Bullfights are a huge tradition in Seville, Spain, with references sprinkled through the city and related souvenirs stocked in every tourist shop. While we might enjoy a tailgate and a football game on the weekends, many Sevillanos, in addition to their strong love for fútbol, attend “corridas,” or bullfights.

Fashionably late to my first bullfight, my mad dash through the streets had me a bit frazzled by the time I arrived at la plaza de toros. Exhausted and sweaty, I was extremely mentally unprepared for what I was about to witness.

The perfectly detailed, sequined garments of the toreros were reminiscent of the pizzazz and extravagance one might see on Broadway, but this event was nothing close to that of show tunes and jazz hands.

Every match begins with releasing the bull as the torero calls out to it, and you can sometimes hear the bull ramming against the arena door. After the initial encounter and a short period of one-on-one action between the torero and bull, the trumpets sound and another man on a horse arrives to get a few spears at the bull.

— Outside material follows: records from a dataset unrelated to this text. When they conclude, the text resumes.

Further reactions:
* 3-Methyl-2-oxobutanoic acid <=> L-Valine. L-Valine + 2-Oxoglutarate <=> 3-Methyl-2-oxobutanoic acid + L-Glutamate (R01214, EC 2.6.1.42). Catalysed by branched-chain amino acid aminotransferase: 139969353, 139969374, 139969524.
* (S)-3-Methyl-2-oxopentanoic acid <=> L-Isoleucine. L-Isoleucine + 2-Oxoglutarate <=> (S)-3-Methyl-2-oxopentanoic acid + L-Glutamate (R02199, EC 2.6.1.42). Catalysed by branched-chain amino acid aminotransferase: 139969353, 139969374, 139969524.
* L-Homocysteine => L-Methionine. 5-Methyltetrahydrofolate + L-Homocysteine <=> Tetrahydrofolate + L-Methionine (R00946, EC 2.1.1.13). Catalysed by 5-methyltetrahydrofolate--homocysteine methyltransferase: 139971052.
* L-Glutamate => N-Acetyl-L-glutamate. Acetyl-CoA + L-Glutamate <=> CoA + N-Acetyl-L-glutamate (R00259, EC 2.3.1.1). Catalysed by N-acetylglutamate synthase: 139964875.
* L-Threonine => 2-Oxobutanoate. L-Threonine <=> 2-Oxobutanoate + Ammonia (R00996, EC 4.3.1.19). Catalysed by threonine dehydratase: 139976123; L-serine/L-threonine ammonia-lyase: 139981203.
* L-Methionine => S-Adenosyl-L-methionine. Orthophosphate + Diphosphate + S-Adenosyl-L-methionine <=> ATP + L-Methionine + H2O (R00177, EC 2.5.1.6). Catalysed by S-adenosylmethionine synthetase: 139968716, 139980322.
* N-Acetylornithine => L-Ornithine. N-Acetylornithine + H2O <=> Acetate + L-Ornithine (R00669, EC 3.5.1.14). Catalysed by aminoacylase: 139961701.
* Ammonia => Carbamoyl phosphate. 2 ATP + Ammonia + CO2 + H2O <=> 2 ADP + Orthophosphate + Carbamoyl phosphate (R00149, EC 6.3.4.16). Catalysed by carbamoyl-phosphate synthase (ammonia): 139964617.
* D-Fructose 6-phosphate <=> D-Fructose 1,6-bisphosphate. ATP + D-Fructose 6-phosphate <=> ADP + D-Fructose 1,6-bisphosphate (R00756, EC 2.7.1.11). Catalysed by 6-phosphofructokinase 1: 139954991, 139984967.
* D-Fructose 1,6-bisphosphate <=> D-Glyceraldehyde 3-phosphate. D-Fructose 1,6-bisphosphate <=> Glycerone phosphate + D-Glyceraldehyde 3-phosphate (R01068, EC 4.1.2.13). Catalysed by fructose-bisphosphate aldolase, class I: 139980992.
* Phenylpyruvate => L-Phenylalanine. L-Phenylalanine + 2-Oxoglutarate <=> Phenylpyruvate + L-Glutamate (R00694, EC 2.6.1.1). Catalysed by aspartate aminotransferase, cytoplasmic: 139967688; aspartate aminotransferase, mitochondrial: 139965830.
* 3-(4-Hydroxyphenyl)pyruvate => L-Tyrosine. L-Tyrosine + 2-Oxoglutarate <=> 3-(4-Hydroxyphenyl)pyruvate + L-Glutamate (R00734, EC 2.6.1.1). Catalysed by aspartate aminotransferase, cytoplasmic: 139967688; aspartate aminotransferase, mitochondrial: 139965830.
* O-Acetyl-L-serine + Hydrogen sulfide => L-Cysteine. O-Acetyl-L-serine + Hydrogen sulfide <=> L-Cysteine + Acetate (R00897, EC 2.5.1.47). Catalysed by cysteine synthase: 139969580.
* D-Ribose 5-phosphate => 5-Phospho-alpha-D-ribose 1-diphosphate. ATP + D-Ribose 5-phosphate <=> AMP + 5-Phospho-alpha-D-ribose 1-diphosphate (R01049, EC 2.7.6.1). Catalysed by ribose-phosphate pyrophosphokinase: 139980252.
* Pyruvate => Oxaloacetate. ATP + Pyruvate + HCO3- <=> ADP + Orthophosphate + Oxaloacetate (R00344, EC 6.4.1.1). Catalysed by pyruvate carboxylase: 139971462.
* L-Aspartate <=> Oxaloacetate. L-Aspartate + 2-Oxoglutarate <=> Oxaloacetate + L-Glutamate (R00355, EC 2.6.1.1). Catalysed by aspartate aminotransferase, cytoplasmic: 139967688; aspartate aminotransferase, mitochondrial: 139965830.
* L-Aspartate => L-Asparagine. ATP + L-Aspartate + L-Glutamine + H2O <=> AMP + Diphosphate + L-Asparagine + L-Glutamate (R00578, EC 6.3.5.4). Catalysed by asparagine synthase (glutamine-hydrolysing): 139959094.
* L-Glutamate => L-Glutamine. ATP + L-Glutamate + Ammonia <=> ADP + Orthophosphate + L-Glutamine (R00253, EC 6.3.1.2). Catalysed by glutamine synthetase: 139963496.
* L-Threonine <=> Glycine. L-Threonine <=> Glycine + Acetaldehyde (R00751, EC 4.1.2.48). Catalysed by threonine aldolase: 139959696.
* Glycine <=> L-Serine. 5,10-Methylenetetrahydrofolate + Glycine + H2O <=> Tetrahydrofolate + L-Serine (R00945, EC 2.1.2.1). Catalysed by glycine hydroxymethyltransferase: 139960024, 139966592.
* L-Serine => Pyruvate. L-Serine <=> Pyruvate + Ammonia (R00220, EC 4.3.1.17, 4.3.1.19). Catalysed by threonine dehydratase: 139976123; L-serine/L-threonine ammonia-lyase: 139981203.
* 2-Oxoglutarate <=> L-Glutamate. L-Alanine + 2-Oxoglutarate <=> Pyruvate + L-Glutamate (R00258, EC 2.6.1.2). Catalysed by alanine transaminase: 139962460.
* (S)-1-Pyrroline-5-carboxylate => L-Proline. L-Proline + NAD+ <=> (S)-1-Pyrroline-5-carboxylate + NADH + H+ (R01248, EC 1.5.1.2). Catalysed by pyrroline-5-carboxylate reductase: 139984562, 139984654.
* O-Phospho-L-serine => L-Cysteine. O-Phospho-L-serine + Hydrogen sulfide <=> L-Cysteine + Orthophosphate (R07274, EC 2.5.1.47). Catalysed by cysteine synthase: 139969580.
* L-Phenylalanine => L-Tyrosine. Tetrahydrobiopterin + L-Phenylalanine + Oxygen <=> Dihydrobiopterin + L-Tyrosine + H2O (R01795, EC 1.14.16.1). Catalysed by phenylalanine-4-hydroxylase: 139971118.
* L-Leucine <=> 4-Methyl-2-oxopentanoate. L-Leucine + 2-Oxoglutarate <=> 4-Methyl-2-oxopentanoate + L-Glutamate (R01090, EC 2.6.1.42). Catalysed by branched-chain amino acid aminotransferase: 139969353, 139969374, 139969524.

In the midst of this process, the torero’s “assistants,” as I’ll call them, throw another type of weapon to slow down the bull.

As I started to doze off in the heat — bam! One of the men was linked to the bull and launched in the air. My eyes, and those of my fellow first-time attendees, popped wide open. He was thrown to the ground by the bull, and the others quickly distracted the bull while he recuperated. And like it was nothing, he sprung back up, brushed himself off and persisted with the duel.

When the horse and its entourage exited, the torero had the task to finish the fatigued bull. The chatter would subside just before the torero would strike.

“Shhh!” The ladies’ fans stopped flapping. The stands silenced. Pure 
anticipation.

If he was good, he could finish the bull in one or two strikes; however, the other men would often help him tire the bull until he could get a clean blow. After each round, the spectators would stand to clap for the torero. However, I could not find the motivation to join, as I felt a bit uneasy about the situation.

When the deed was done, three horses dressed in red and white garnishes dragged the bull out of the stadium. The process was repeated five more times until a total of six bulls were killed.

Among my study abroad group, there were mixed reviews. It was definitely a bit gruesome, although I was in the nosebleeds and was spared some of the nitty-gritty details. It was not an activity for the faint of heart, and while I am happy to check it off my Seville to-do list, it is not a tradition I will likely be returning to.